Menyambut Kerapuhan Bersama Allah yang telah Merengkuhnya
(Yohanes 1:14)
Natal adalah kisah
Allah yang
menjadi manusia, Sang Firman yang menjadi
daging. Seorang penyair Inggris dalam kekagumannya bertanya, “Bagaimana mungkin Allah Yang Mahakuasa memenjarakan diri dalam daging manusia?” Itulah misteri Natal. Allah
yang telah merengkuh kerapuhan daging manusia.

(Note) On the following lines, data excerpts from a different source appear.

Chromatin organisation > post-translational histone modification > histone acetylation > NuA4 histone acetyltransferase complex > Piccolo module
Selaginella moellendorffii, MapMan bin assignment (PLAZA 5.0)

Identifier: 12.3.1.1.1
Parent terms: is a Chromatin organisation > post-translational histone modification > histone acetylation > NuA4 histone acetyltransferase complex
Child terms with annotated genes: Chromatin organisation > post-translational histone modification > histone acetylation > NuA4 histone acetyltransferase complex > Piccolo module > component EPL1 (1); Chromatin organisation > post-translational histone modification > histone acetylation > NuA4 histone acetyltransferase complex > Piccolo module > acetyltransferase component HAM (1); Chromatin organisation > post-translational histone modification > histone acetylation > NuA4 histone acetyltransferase complex > Piccolo module > methylation reader component ING1 (2)

Chromatin organisation > post-translational histone modification > histone acetylation > NuA4 histone acetyltransferase complex > Piccolo module > component EPL1 (1):
- SMO367G1242

Chromatin organisation > post-translational histone modification > histone acetylation > NuA4 histone acetyltransferase complex > Piccolo module > acetyltransferase component HAM (1):
SMO351G0268

Chromatin organisation > post-translational histone modification > histone acetylation > NuA4 histone acetyltransferase complex > Piccolo module > methylation reader component ING1 (2):
SMO358G0727, SMO116G0117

Firman itu telah menjadi daging, dan berkemah di antara kita. Demikian kurang lebih terjemahan Yohanes 1:14
yang lebih literal.
Daging manusia bukan saja penuh keterbatasan sebagai ciptaan, tetapi juga
telah jatuh dalam dosa dan kejahatan. Daging
tidak hanya rentan dalam kejatuhan dosa, tetapi juga rapuh oleh penyakit. Namun, Firman yang bersama-sama Allah dan yang adalah Allah itu (Yoh. 1:1) justru rela merengkuh daging
yang lemah, rapuh, dan rentan terhadap dosa, kejahatan, penyakit, dan
penderitaan. Sentralitas iman
Kristen terletak pada Firman yang menjadi daging dan
berkemah di tengah kerapuhan manusia.
Pandemi Covid-19
selama hampir dua tahun ini makin membawa kita
pada kesadaran akan kerapuhan daging. Manusia benar-benar hidup dalam daging atau
tubuh rentan terhadap kematian. Namun
iman kepada Kristus yang adalah Allah yang merengkuh kerentanan daging, harus
memerdekakan kita untuk berani merengkuh kerapuhan sesama kita. Merengkuh
kerapuhan adalah sikap seorang murid Kristus yang siap melayani
kerapuhan-kerapuhan hidup sesamanya. Kerapuhan itu bisa berupa penyakit ataupun
beban psikologis/batin. Sebagaimana inkarnasi Kristus, pelayanan kehadiran kita
di tengah kehidupan sesama yang dalam kerapuhan hidup adalah sebuah praktik
meneladani Dia, Guru Agung kita.
Menjadi sangat
relevan dengan situasi pandemi, jika kita menyambut dan mempersiapkan
peringatan kehadiran Kristus ke dalam dunia dengan pemaknaan merengkuh
kerapuhan. Allah telah merengkuh kerapuhan hidup dalam daging. Kita dipanggil
untuk hadir dalam kehidupan sesama kita yang dalam kerapuhan. Di saat sesama
kita lemah, rapuh, berbeban berat, dan butuh pertolongan, kita dipanggil untuk
hadir secara ragawi untuk mendengar, menopang bebannya, serta memberikan
bantuan jika diperlukan. Sebagaimana Henri Nouwen menuliskan, kita adalah wounded
healers: para penyembuh yang juga terluka. Kita adalah murid-Nya yang
merengkuh kerapuhan dalam kerapuhan hidup kita sendiri.